*HOW TO COMPLETE THIS TASK*: Scan the lines below; pull out those with "Hydroxypropranolol".

(Data extracted from a collection)
'''

3OH_MDEA_GLCt2pp: Glucuronate transport in via proton symport 3-Hydroxy N-Desethylamiodarone Glucuronide (3-Hydroxy_MDEA_Glc) (M15), periplasmatic | 3-Hydroxy N-Desethylamiodarone Glucuronide (3-Hydroxy_MDEA_Glc) (M15) [periplasm] + H+ [periplasm] => 3-Hydroxy N-Desethylamiodarone Glucuronide (3-Hydroxy_MDEA_Glc) (M15) [cytosol] + H+ [cytosol] | several | - | - | -
3OH_MDEAtepp: beta-glucuronidase reaction product export 3-Hydroxy N-Desethylamiodarone (3-Hydroxy_MDEA) (M8), periplasmatic | 3-Hydroxy N-Desethylamiodarone (3-Hydroxy_MDEA) (M8) [cytosol] => 3-Hydroxy N-Desethylamiodarone (3-Hydroxy_MDEA) (M8) [periplasm] | several | - | - | -
3OH_MDEAtex: 3-Hydroxy N-Desethylamiodarone (3-Hydroxy_MDEA) (M8) diffusion extracellular to periplasm | 3-Hydroxy N-Desethylamiodarone (3-Hydroxy_MDEA) (M8) [extracellular space] <=> 3-Hydroxy N-Desethylamiodarone (3-Hydroxy_MDEA) (M8) [periplasm] | several | - | - | -
3OH_MXN_GLCtex: 3-Hydroxymorphinan O-Glucuronide diffusion extracellular to periplasm | 3-Hydroxymorphinan O-Glucuronide [extracellular space] <=> 3-Hydroxymorphinan O-Glucuronide [periplasm] | several | - | - | -
3OH_MXN_GLCt2pp: Glucuronate transport in via proton symport 3-Hydroxymorphinan O-Glucuronide, periplasmatic | 3-Hydroxymorphinan O-Glucuronide [periplasm] + H+ [periplasm] => 3-Hydroxymorphinan O-Glucuronide [cytosol] + H+ [cytosol] | several | - | - | -
3OH_MXNtepp: beta-glucuronidase reaction product export 3-Hydroxymorphinan, periplasmatic | 3-Hydroxymorphinan [cytosol] => 3-Hydroxymorphinan [periplasm] | several | - | - | -
3OH_MXNtex: 3-Hydroxymorphinan diffusion extracellular to periplasm | 3-Hydroxymorphinan [extracellular space] <=> 3-Hydroxymorphinan [periplasm] | several | - | - | -
4ABZtex: 4-Aminobenzoate diffusion extracellular to periplasm | 4-Aminobenzoate [extracellular space] <=> 4-Aminobenzoate [periplasm] | several | - | - | -
4DH_TPNO_1GLCtex: 4-Dehydroxytempol 1-O-Glucuronide diffusion extracellular to periplasm | 4-Dehydroxytempol 1-O-Glucuronide [extracellular space] <=> 4-Dehydroxytempol 1-O-Glucuronide [periplasm] | several | - | - | -
4DH_TPNO_1GLCt2pp: Glucuronate transport in via proton symport 4-Dehydroxytempol 1-O-Glucuronide, periplasmatic | 4-Dehydroxytempol 1-O-Glucuronide [periplasm] + H+ [periplasm] => 4-Dehydroxytempol 1-O-Glucuronide [cytosol] + H+ [cytosol] | several | - | - | -
4DH_TPNOtepp: beta-glucuronidase reaction product export 4-Dehydroxytempol, periplasmatic | 4-Dehydroxytempol [cytosol] => 4-Dehydroxytempol [periplasm] | several | - | - | -
4DH_TPNOtex: 4-Dehydroxytempol diffusion extracellular to periplasm | 4-Dehydroxytempol [extracellular space] <=> 4-Dehydroxytempol [periplasm] | several | - | - | -
4HMDGLUCtex: 4-OH-midazolam-glucuronide diffusion extracellular to periplasm | 4-OH-midazolam-glucuronide [extracellular space] <=> 4-OH-midazolam-glucuronide [periplasm] | several | - | - | -
4HMDGLUCt2pp: Glucuronate transport in via proton symport 4-OH-midazolam-glucuronide, periplasmatic | 4-OH-midazolam-glucuronide [periplasm] + H+ [periplasm] => 4-OH-midazolam-glucuronide [cytosol] + H+ [cytosol] | several | - | - | -
4OHMDZtepp: beta-glucuronidase reaction product export 4-OH-midazolam, periplasmatic | 4-OH-midazolam [cytosol] => 4-OH-midazolam [periplasm] | several | - | - | -
4OHMDZtex: 4-OH-midazolam diffusion extracellular to periplasm | 4-OH-midazolam [extracellular space] <=> 4-OH-midazolam [periplasm] | several | - | - | -
4OH_DCF_GLCtex: 4-Hydroxydiclofenac Glucuronide diffusion extracellular to periplasm | 4-Hydroxydiclofenac Glucuronide [extracellular space] <=> 4-Hydroxydiclofenac Glucuronide [periplasm] | several | - | - | -
4OH_DCF_GLCt2pp: Glucuronate transport in via proton symport 4-Hydroxydiclofenac Glucuronide, periplasmatic | 4-Hydroxydiclofenac Glucuronide [periplasm] + H+ [periplasm] => 4-Hydroxydiclofenac Glucuronide [cytosol] + H+ [cytosol] | several | - | - | -
4OH_DCFtepp: beta-glucuronidase reaction product export 4-Hydroxydiclofenac, periplasmatic | 4-Hydroxydiclofenac [cytosol] => 4-Hydroxydiclofenac [periplasm] | several | - | - | -
4OH_DCFtex: 4-Hydroxydiclofenac diffusion extracellular to periplasm | 4-Hydroxydiclofenac [extracellular space] <=> 4-Hydroxydiclofenac [periplasm] | several | - | - | -
4OH_KP_GLCtex: 4-Hydroxybenzyl Ketoprofen Glucuronide diffusion extracellular to periplasm | 4-Hydroxybenzyl Ketoprofen Glucuronide [extracellular space] <=> 4-Hydroxybenzyl Ketoprofen Glucuronide [periplasm] | several | - | - | -
4OH_KP_GLCt2pp: Glucuronate transport in via proton symport 4-Hydroxybenzyl Ketoprofen Glucuronide, periplasmatic | 4-Hydroxybenzyl Ketoprofen Glucuronide [periplasm] + H+ [periplasm] => 4-Hydroxybenzyl Ketoprofen Glucuronide [cytosol] + H+ [cytosol] | several | - | - | -
4OH_KPtepp: beta-glucuronidase reaction product export 4-Hydroxybenzyl Ketoprofen, periplasmatic | 4-Hydroxybenzyl Ketoprofen [cytosol] => 4-Hydroxybenzyl Ketoprofen [periplasm] | several | - | - | -
4OH_KPtex: 4-Hydroxybenzyl Ketoprofen diffusion extracellular to periplasm | 4-Hydroxybenzyl Ketoprofen [extracellular space] <=> 4-Hydroxybenzyl Ketoprofen [periplasm] | several | - | - | -
4OH_LEVOLE_GLCtex: 4-Hydroxy Levamisole Glucuronide diffusion extracellular to periplasm | 4-Hydroxy Levamisole Glucuronide [extracellular space] <=> 4-Hydroxy Levamisole Glucuronide [periplasm] | several | - | - | -
4OH_LEVOLE_GLCt2pp: Glucuronate transport in via proton symport 4-Hydroxy Levamisole Glucuronide, periplasmatic | 4-Hydroxy Levamisole Glucuronide [periplasm] + H+ [periplasm] => 4-Hydroxy Levamisole Glucuronide [cytosol] + H+ [cytosol] | several | - | - | -
4OH_LEVOLEtepp: beta-glucuronidase reaction product export 4-Hydroxy Levamisole (M1), periplasmatic | 4-Hydroxy Levamisole (M1) [cytosol] => 4-Hydroxy Levamisole (M1) [periplasm] | several | - | - | -
4OH_LEVOLEtex: 4-Hydroxy Levamisole (M1) diffusion extracellular to periplasm | 4-Hydroxy Levamisole (M1) [extracellular space] <=> 4-Hydroxy Levamisole (M1) [periplasm] | several | - | - | -
4OH_METH_GLCtex: 4-Hydroxymethamphetamine Glucuronide diffusion extracellular to periplasm | 4-Hydroxymethamphetamine Glucuronide [extracellular space] <=> 4-Hydroxymethamphetamine Glucuronide [periplasm] | several | - | - | -
4OH_METH_GLCt2pp: Glucuronate transport in via proton symport 4-Hydroxymethamphetamine Glucuronide, periplasmatic | 4-Hydroxymethamphetamine Glucuronide [periplasm] + H+ [periplasm] => 4-Hydroxymethamphetamine Glucuronide [cytosol] + H+ [cytosol] | several | - | - | -
4OH_METHtepp: beta-glucuronidase reaction product export 4-Hydroxymethamphetamine, periplasmatic | 4-Hydroxymethamphetamine [cytosol] => 4-Hydroxymethamphetamine [periplasm] | several | - | - | -
4OH_METHtex: 4-Hydroxymethamphetamine diffusion extracellular to periplasm | 4-Hydroxymethamphetamine [extracellular space] <=> 4-Hydroxymethamphetamine [periplasm] | several | - | - | -
4OH_PROPL_GLCtex: 4-Hydroxypropranolol Glucuronide diffusion extracellular to periplasm | 4-Hydroxypropranolol Glucuronide [extracellular space] <=> 4-Hydroxypropranolol Glucuronide [periplasm] | several | - | - | -
4OH_PROPL_GLCt2pp: Glucuronate transport in via proton symport 4-Hydroxypropranolol Glucuronide, periplasmatic | 4-Hydroxypropranolol Glucuronide [periplasm] + H+ [periplasm] => 4-Hydroxypropranolol Glucuronide [cytosol] + H+ [cytosol] | several | - | - | -
4OH_PROPLtepp: beta-glucuronidase reaction product export 4-Hydroxypropanolol, periplasmatic | 4-Hydroxypropanolol [cytosol] => 4-Hydroxypropanolol [periplasm] | several | - | - | -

'''

*SOLUTION TO THIS EXERCISE*:
4OH_PROPL_GLCtex: 4-Hydroxypropranolol Glucuronide diffusion extracellular to periplasm | 4-Hydroxypropranolol Glucuronide [extracellular space] <=> 4-Hydroxypropranolol Glucuronide [periplasm] | several | - | - | -
4OH_PROPL_GLCt2pp: Glucuronate transport in via proton symport 4-Hydroxypropranolol Glucuronide, periplasmatic | 4-Hydroxypropranolol Glucuronide [periplasm] + H+ [periplasm] => 4-Hydroxypropranolol Glucuronide [cytosol] + H+ [cytosol] | several | - | - | -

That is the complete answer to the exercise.